I'm going to whip out my crystal ball and tell you what I see. It's a little dusty -- I got it at an Elaine Garzarelli garage sale -- but give it a chance.
Sirius Satellite Radio
Alas, the scapegoat's wearing an engagement ring. XM and Sirius can point to the late-February merger announcement in an attempt to explain away their quarterly shortcomings. They can tell us:
- Consumers are confused.
- The public doesn't understand that a merger won't make today's receivers obsolete, yet people have held out from buying anyway.
- There is no perceived rush to subscribe until content-sharing deals are announced.
Analysts will buy the excuses, at first. Then one sharp analyst will ask the question that will sink both ships. Mel? Hugh -- I mean, Gary? How were subscriber additions trending during the first seven weeks of the quarter, before the merger was announced?

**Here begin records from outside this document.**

Paper: PMC3879157
Source: Rummagene, which extracts columns of genes from supplementary tables. Genes are given as human symbols even where the study used another organism, and not in the table's order.

Column: pgen.1004044.s014.pdf-0-DVL2
Caption: TMEM95. The full list of genes within the 1386 kb segment is presented in **Table S1**  Gene content within the segment of extended homozygosity on bovine chromosome 19. The gene content was assessed based on the UMD3.1-assembly of the bovine genome sequence. A total of 80 transcripts were identified within the segment of extended homozygosity.(PDF)  Click here for additional data file
Genes (32): NLGN2, ZBTB4, CTDNEP1, SAT2, KCTD11, CD68, TNK1, TNFSF13, GABARAP, POLR2A, FGF11, YBX2, SLC35G6, PHF23, EIF4A1, SENP3, ACAP1, TMEM95, CLDN7, SLC2A4, EIF5A, TMEM102, FXR2, SPEM1, GPS2, ELP5, NEURL4, SOX15, MPDU1, PLSCR3, CHRNB1, SHBG
Paper: PMC5042176
Gene lists read by software from the paper's tables and supplementary files (Rummagene). Names were converted to human gene symbols, whatever the organism studied; row order is not kept.

Column: 13_157.nxml--Protein
Caption: all mutations were identified as rare variants and there were only ten common variants (**Table 3**)  Intermediate and common variants at ligand binding sites. MAF (EA): minor allele frequency in the European American population, MAF (AA): minor allele frequency among African Americans, SAS: sulfasalazine, PNP: 4-nitrophenyl hydrogen methylphosphonate, CA: calcium ion, FAD: flavin adenine dinucleotideGSTP1HLA-AALPPL2KLK1LPHN1CYB5R3DOK7PABPC3HLA-DRB1
Genes (9): HLA-DRB1, CYB5R3, ALPG, PABPC3, KLK1, GSTP1, HLA-A, ADGRL1, DOK7
Paper: PMC4093518
Gene lists read by software from the paper's tables and supplementary files (Rummagene). Names were converted to human gene symbols, whatever the organism studied; row order is not kept.

Column: ajas-27-4-471-3.pdf-2-Unnamed_0
Genes (6): ACTB B2M GAPDH PPIA RPL4 TBP
Paper: PMC11725101
Source: Rummagene, which extracts columns of genes from supplementary tables. Genes are given as human symbols even where the study used another organism, and not in the table's order.

Column: mmc1.pdf-2-Primer_name
Genes (9): ACTB, CASS4, CDH5, LGALS3BP, NEDD9, TRIM2, TRIM38, TRIM59, UBE2G2

Column: mmc2.xlsx-Table_S4-Table_S4_List_of_differently_expressed_proteins_by_label-free_proteomic_analysis
Genes (308): ABCC1, ABTB3, ACOT8, ADAM15, AHDC1, AKR1B1, ALCAM, ALG10B, ALG14, ANK2, ANTXR2, AP3S1, ARAP3, ARFGAP1, ARFGAP3, ARHGEF40, ARL14EP, ATP1A4, ATP1B1, ATP6V1B2, ATP6V1G1, BDP1, BET1, BICD2, BLOC1S2, BPTF, C1orf50, CAAP1, CACUL1, CAMSAP1, CAND2, CASP1, CBS, CCDC25, CD151, CD2BP2, CDC42, CDC42SE2, CDK9, CENPH, CEP55, CFAP418, CGGBP1, CHAF1A, CHAF1B, CHCHD7, CHMP5, CILP, CKS2, CLCC1, CLEC2B, CLN6, CNN3, COA3, COG2, COTL1, CPAP, DACT3, DDX55, DDX60L, DENND4C, DGKA, DHCR24, DHX30, DHX37, DIDO1, DLG4, DNAJB1, DNAJC19, DNPH1, DTD1, DTX3L, EFR3A, EHD2, EIF2AK2, EIF2B5, EIF6, ELOVL1, EPHB2, FANCA, FBXO3, FCHO2, FIRRM, FOXRED1, FPGS, GALNT7, GCKR, GET4, GLMN, GNB1, GOLM1, GPT2, GRK3, HABP4, HFE, HLA-A, HLA-B, HLA-C, HLA-E, HMGA2, HSD17B7, IFI16, IFIH1, IFIT1, IFIT1B, IFIT3, IFIT5, IFITM3, IFT140, IFT27, IGF2R, IGHMBP2, IL13RA2, INTS6, IQGAP3, IRF9, ISG15, ITGA2, ITGA3, ITGB6, ITPR3, KCNE3, KDM6A, KIF2B, KIF2C, KIF5C, KLC2, LAGE3, LAMP1, LAMTOR2, LAMTOR3, LAP3, LASP1, LGALS3, LGALS3BP, LIMD1, LOXHD1, LRATD2, LTBP2, LYN, MAIP1, MAN1A1, MAP7D1, MARK4, MBOAT2, MBOAT7, MCAM, METAP2, MPP1, MRM1, MRPL16, MRPL20, MTERF4, MTFR1L, MYD88, NAA40, NADK2, NCAPD3, NCBP3, NDUFA6, NDUFC2, NFXL1, NIPA1, NLK, NME3, NMI, NNMT, NOAZFP, NPEPL1, NSD2, NT5C, NUFIP2, NUSAP1, OAS2, OASL, OMA1, OSBPL2, OSBPL3, PAAF1, PARP14, PDLIM1, PDPN, PDS5B, PEX14, PLA2G4A, PLEKHF2, PLSCR1, PNISR, PNN, POGK, POLR2G, PPAN, PPP2R3A, PPP2R5D, PPP3CA, PRIM2, PRKAA1, PRMT9, PRXL2B, PSMD10, PTAR1, PTGES2, PTRHD1, PVR, PXDN, PXK, PYGB, RAD51C, RAI14, RASA2, RBBP9, RBCK1, RCC1L, RDH14, RELA, RPL22L1, RPP14, RPP40, RPUSD2, RRS1, RTEL1, SAMHD1, SCAMP1, SCP2, SEC61A1, SEC61B, SFR1, SH3BP1, SH3BP2, SH3GL1, SHC1, SLAIN2, SLC25A22, SLC25A31, SLC2A14, SLC2A3, SLC35C1, SLC43A3, SLC75A1, SLU7, SMAGP, SMG5, SMIM11, SMS, SNRK, SNX18, SNX27, SOD2, SOX9, SPC24, SPG11, SPINT2, SPRY4, SQOR, SQSTM1, SRSF9, STAT1, STAT5B, SWI5, TACSTD2, TAF6, TAGLN, TAOK2, TAOK3, TFB1M, THBS1, THTPA, THUMPD3, TMEM11, TMEM38B, TMEM43, TMOD2, TMUB2, TNFRSF6B, TNPO1, TRAPPC3, TRIM56, TRUB2, TTC9C, TUBGCP5, TXNDC12, UBE2C, UBE2G2, UBE2L6, UBE3A, UCK2, USP36, UXS1, VAMP4, VAV2, VEPH1, VMP1, VPS45, WDHD1, WDR76, XPC, YOD1, YWHAB, ZC3H7B, ZFAND5, ZMYM1, ZNF227, ZNF260, ZNF43, ZNF563, ZNF607, ZNF800, ZNG1C

Column: mmc3.xlsx-Table_S5-Unnamed_2
Genes (427): AARS1, ABCE1, ACAT2, ACOT7, ACP1, ACTN1, ACTR2, ADAD2, ADAMTS1, ADSL, ADSS2, AHSG, AKR1A1, AKR1B1, ALDH18A1, ALDH9A1, ANP32B, AP2A1, AP2S1, AP3B1, APRT, ARF4, ARF5, ARGLU1, ARHGDIA, ARL2, ARPC1A, ARPC1B, ARPC2, ARPC5L, ART4, ASNS, ATP6V1A, ATXN2L, BCCIP, BCLAF1, BLM, BOLA2B, BTF3L4, BUB3, BZW1, C18orf63, CACYBP, CAD, CALM3, CAPN13, CAPRIN1, CAPZA1, CAPZA2, CBR1, CBX3, CCDC102A, CCN1, CDC5L, CDK1, CEP170, CHD4, CKB, CNN2, COPA, COPB2, COPG1, COPZ1, CORO1C, CSDE1, CSE1L, CTNNA1, CTNNB1, CTNND1, CTPS1, CTPS2, CTTN, DARS1, DDX1, DDX17, DDX21, DDX39B, DDX6, DEK, DERPC, DHFR, DHX15, DIAPH1, DNAJA1, DNAJA2, DNAJB6, DNAJC7, DNTTIP2, DPM1, DPYS, DRC9, DRG1, DST, DYNC1H1, DYNC1LI1, EFHD2, EIF1AX, EIF2S2, EIF2S3, EIF3A, EIF3B, EIF3CL, EIF3D, EIF3E, EIF3F, EIF3H, EIF3I, EIF3K, EIF3L, EIF4A3, EIF4E, EIF4G1, EIF5A2, EIF5B, ELAVL1, ELOB, ELP1, ERC1, EWSR1, FARSA, FBXO22, FHL1, FHOD3, FKBP4, FLII, FLNB, FXR1, FXR2, G3BP1, G3BP2, G6PD, GARS1, GART, GMPS, GNAI3, GNB1, GSPT1, GTPBP4, H1-0, HADHB, HDAC1, HDLBP, HINT1, HMGA1, HMGCS1, HNRNPA1, HNRNPA2B1, HNRNPA3, HNRNPAB, HNRNPF, HNRNPH1, HNRNPH2, HNRNPL, HNRNPU, HP, HPRT1, HSF5, HSPA4L, IARS1, IFI16, IGF2BP1, IGF2BP3, IK, IL3, ILF2, IMP3, IPO7, IRS4, ITSN2, KHDRBS1, KHSRP, KIF1C, KIF5B, KPNA2, KPNA5, KRAS, KRT19, KRT33A, KRT36, KRT4, KRT84, LACTB, LAMB3, LAMC2, LARP1, LARS1, LCK, LGALS3BP, LIMCH1, LMO7, LRCH3, LRRC47, LRRFIP2, LSM12, LUC7L2, LVRN, LYPLA2, MAGED2, MAGOH, MAP1B, MAP2K2, MAPK1, MAPRE1, MARS1, MATR3, MAU2, MCM2, MCM3, MCM4, MCM5, MCM6, MCM7, METTL25, MOV10, MPRIP, MRPS15, MSH2, MSH6, MTDH, MTREX, MYH10, MYL6B, MYO10, MYO1B, MYO1D, MYO6, NAA15, NANS, NAP1L1, NAP1L4, NASP, NDUFB4, NDUFB5, NINJ1, NLE1, NMT1, NONO, NSF, NSUN2, NTMT1, NUMA1, OAS3, OCIAD2, OLA1, OSCP1, OXNAD1, OXR1, PABPN1, PAFAH1B2, PAFAH1B3, PAICS, PARP1, PDCD6IP, PDLIM7, PFKM, PFKP, PFN2, PGAM5, PGM3, PHKA1, PIWIL4, PKP3, PLEKHA5, PLS3, POLR1C, PPIH, PPP1CA, PPP1CC, PPP1R12A, PPP2CB, PPP2R1A, PPP2R2C, PRKDC, PRMT5, PRPF19, PRPF4, PRPS1L1, PSMC1, PSMC3, PSMC4, PSMC5, PSMC6, PSMD1, PSMD11, PSMD12, PSMD13, PSMD3, PSMD6, PSMD7, PTCHD3, PTGES3, PURA, PUS1, PYGB, QARS1, RAB11A, RACK1, RAI14, RALY, RANBP1, RANGAP1, RAP1B, RBM14, RCC2, RDX, RFC2, RFC5, RFT1, RPA2, RPL10, RPL10A, RPL13A, RPL18A, RPL21, RPL26, RPL27A, RPL3, RPL31, RPL38, RPL6, RPS16, RPS27, RPS9, RRAS2, RRBP1, RSF1, RTCB, RTRAF, RUVBL2, SAR1A, SARS1, SEC13, SEC31A, SEPTIN9, SH3GL1, SIPA1L3, SKIC2, SLC25A6, SMC2, SMC4, SMTN, SMU1, SNRNP200, SNRPD1, SNRPD2, SPATS2L, SPECC1L, SPEN, SRM, SRP14, SRP54, SRP68, SRP72, SRRM2, SRSF10, SRSF3, SRSF6, SRSF7, SRSF9, SSB, STAU1, STAU2, STK26, STRAP, STRN, SUMO3, SUPT16H, SVIL, SYNCRIP, SYNPO, SYT9, TAF15, TARDBP, TBCB, TBCD, TDP2, THRAP3, TJP2, TMEM33, TMF1, TMOD3, TOMM20, TOP1, TPM4, TPP2, TRA2B, TRIM28, TRIM38, TRIP13, TRMT1, TSLIG3B, TTC4, TTN, TUBA1B, TUBB, TUBB2A, TUBB2B, TUBB4A, TYK2, U2AF1, UBE2M, UBTF, UCHL1, UGDH, UNC45A, UPF1, USP5, VARS1, VAT1, VPS13C, VPS29, VPS4B, VTA1, WDR1, WDR64, WDR77, XPO5, XPO7, XPOT, XRCC6, XRN2, YARS1, YBX1, YWHAQ, ZBTB16, ZHX1, ZSWIM6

That's when things will get tense. Palms will grow sweat-slicked. They'll give the "operator, cut the lines" distress signal. It won't work, and then they'll fess up that the weakness that began toward the end of the fourth quarter has only gotten worse after the holidays.
They may still be able to spin the initial weakness as a positive, like a sharp job applicant overcoming a troublesome resume:
- This is why we have to get married!
- A regulatory-backed union will save us all!
- Baba Booey, Baba Booey, Baba Booey!
But what happens if the deal doesn't go through? What if these two companies are more broken than we think?
Obfuscation by addition
I was being interviewed by Sam Litzinger for Washington Post Radio yesterday -- talking about Don Imus and satellite radio -- when Sam mentioned that everyone that he knows at XM is assuming that the merger will be approved.
I understand the need to forge ahead, at least publicly, as if the combination will be approved. But there has to be a Plan B. How can there not? If this whole thing winds up being a parade to nowhere -- and that's a real possibility, given the tough time the companies have had at congressional hearings -- what happens next? Will this have all been a costly distraction? Will both companies be even weaker in the aftermath?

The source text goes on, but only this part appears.